Reputation: 1164
I'm brand new to Visual Studio and .NET, and I'm following this tutorial on Lynda (Code-first development with the Entity Framework) to create an ASP.NET MVC app where I should be able to add Tour objects to a database using a form.
I've created a class MyDbContext
that inherits from DbContext
.
I've added a base class constructor with the name of the database that needs to be created for this app when information is submitted from the form. I've also added a DbSet
named Tours
that holds the tour objects.
Here is that code, in MyDBContext.cs:
public class MyDBContext : DbContext
{
public MyDBContext() : base("ExploreCalifornia")
{
}
public DbSet<Tour> Tours { get; set; }
}
In the Tour Controller, I create an instance of MyDbContext
named db
:
private MyDBContext db = new MyDBContext();
I have a Create
page that contains the form to add a new tour, and here is the POST route for this page:
[HttpPost]
public ActionResult Create(Tour tour)
{
try
{
db.Tours.Add(tour);
db.SaveChanges();
return RedirectToAction("Index");
}
catch
{
return View();
}
}
Following with the debugger, when I try to add a new tour, it skips over the SaveChanges
line and goes directly into the catch block. No database is ever created, and nothing shows up under App_Data in the Solution Explorer.
The tutorial mentions that the database will be created using SQL Server Express LocalDB, but I don't see any reference to LocalDB in the Server Explorer. This is still new, so I'm a little lost on how to approach this.

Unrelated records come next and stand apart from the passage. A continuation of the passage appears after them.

LJP006 HA1E 24H-CGP-60474-0.12
Homo sapiens, Enrichr library LINCS L1000 Chem Pert

Set type: genes differentially expressed after treatment with a drug or compound
Resource: https://clue.io/

Up-regulated or higher (211):
CPB1, CCL20, GPM6B, PLPPR4, LEF1, SERPINA1, ANO1, LYZ, TSPAN13, SERPINA3, NR4A2, PRSS21, CTSC, IFI6, COL11A1, IFITM3, CXCL10, CPM, CYP2J2, CTSK, DDOST, ITM2A, SELENOP, CP, RETREG1,
SCGB1A1, PCSK6, CFI, ABCG1, STC1, HLA-DQA1, IL7R, FXYD3, ISYNA1, GAGE3, ADD3, COL6A2, FST, IFITM2, VSIG4, LGALS3BP, CHI3L1, IL13RA2, ANGPTL2, EGFL6, DENND1B, MAGEA3, TOX, DHRS3, PLD3,
TIMP3, GUSBP3, H1-2, ITFG1, CD84, NUCB1, AQP1, DNASE2, FOSB, GPC4, PDZD2, PRF1, SPRY4, FRZB, MMP9, TGFB1, RABGAP1L, RNASE1, ABCA1, COL1A2, RCAN2, ZNF264, MAN1C1, ARHGAP25, BTG2,
TPSAB1, PODXL, KCNS3, EGR1, RNF128, SH3BGRL, BCL11A, TRBC1, ADIRF, NMU, MEF2C, ARHGAP32, CLEC7A, COL6A1, CCL18, SPDEF, EIF5A, PRKAR2B, STS, TREM2, RPS6KA2, TWIST1, F3, SERPINF1, HSD11B1,
TCTN1, COXFA4L2, SSR4, IFITM1, CXCR4, CPE, KCNJ2, PCSK1, PLEKHB1, CD302, TXNIP, CXCL9, NR4A1, NCF2, FKBP9, CXCL13, PDGFRA, PLVAP, CDH11, GPM6A, C1QB, ACKR3, LTB, MAN1A1, DKK3,
A2M, SLC6A8, FOS, CCRL2, CTTN, NDRG1, PPT1, COL10A1, RGS16, LAPTM5, TPD52, TPP1, FPR3, CADM1, SFRP4, FEZ1, SPARCL1, SLA, C1QA, GPNMB, TMEM158, MXRA5, SFTPA2, ADH1B, HEY1,
HCLS1, COL3A1, PRAME, PLTP, CHST1, CYP26A1, FLT1, TYROBP, MANBA, SERPING1, FGFR3, F13A1, ASPH, SNX10, ATF3, CLEC2B, RARRES2, ENPP2, LTBP1, ALDH5A1, FOLR1, DYNC1I1, IDS, FRY, F11R,
CCL19, APOC1, PCOLCE2, CA2, CD2, COL6A3, PTPRC, RGCC, CTSS, MS4A4A, EPAS1, ADGRF5, TMEM45A, MSR1, MAGI2, LAMP3, HTRA1, ERAP1, GM2A, COL21A1, CCL8, LAMP2, SEL1L3, EPHX1, TUSC3,
PCLO, VWA5A, MAGEA6, SCG5, C2, ASPN, ITGA4, GZMK, CFH, EFHC2, SULF1

Down-regulated or lower (97):
SCAND1, UBE2I, ABL1, SFN, CD24, PCM1, FHL2, DEFB1, PNN, UBE2S, MBD2, FZD7, PCNA, MYBPC1, HMOX1, TRAPPC3, KEAP1, HMGCS1, SPTLC2, TIMM9, S100A10, DNAJC9, KLK6, CDC25B, AURKA,
GRSF1, HNRNPA1, FOXO3, KRT16, DNAJB1, SACS, VCAN, CDC20, PTX3, XBP1, FBL, PAX8, ATP1B1, DLGAP5, HOXA5, EIF4E, CSE1L, TUBB4B, RCHY1, CRISP3, SLC7A1, WDR6, CBR3, MARCKS, CYP1B1,
H2AX, SYNCRIP, USP1, ZDHHC6, PPIF, AHNAK, CDH2, RNPS1, ATMIN, TXLNA, RAE1, KCNJ16, PSMG1, POLE2, IDI1, BAG5, MAPK6, KRT7, CCNA2, UBE2C, TUBB3, IGFBP4, CRISPLD2, TSPYL5, TUBB6,
BAG3, MRPS2, CENPA, PLK2, OSER1, AMD1, LSM6, RASA1, ZNF185, NOP56, LXN, ADGRG2, AURKB, USP22, NUP62, GRWD1, CKS2, MELK, PEG10, TMEM100, DKK1, JMJD6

Any ideas of what might be going wrong, or where to start looking?
Upvotes: 2
Views: 1509
Reputation: 490
Thing is, when you use DbContext's contructor with a string parameter, the parameter must be either
1. name of a connection string from your app.config or web.config in the form name=MyConnectionString
. For instance, your config contains
<?xml version="1.0" encoding="utf-8"?>
<configuration>
<connectionStrings>
<add name="MyConnectionString" connectionString="your str here" />
</connectionStrings>
</configuration>
and you declare your context like this
public class MyDBContext : DbContext
{
public MyDBContext() : base("name=MyConnectionString")
{
}
public DbSet<Tour> Tours { get; set; }
}
or 2. direct connection string, like this
public class MyDBContext : DbContext
{
public MyDBContext() : base("Server=(local), Database=MyDBName, User=blah-blah...")
{
}
public DbSet<Tour> Tours { get; set; }
}
Please, take note that if you use a config file, it must be in your AppDomain directory (for exe it's its folder; for a web site it's the site's bin folder).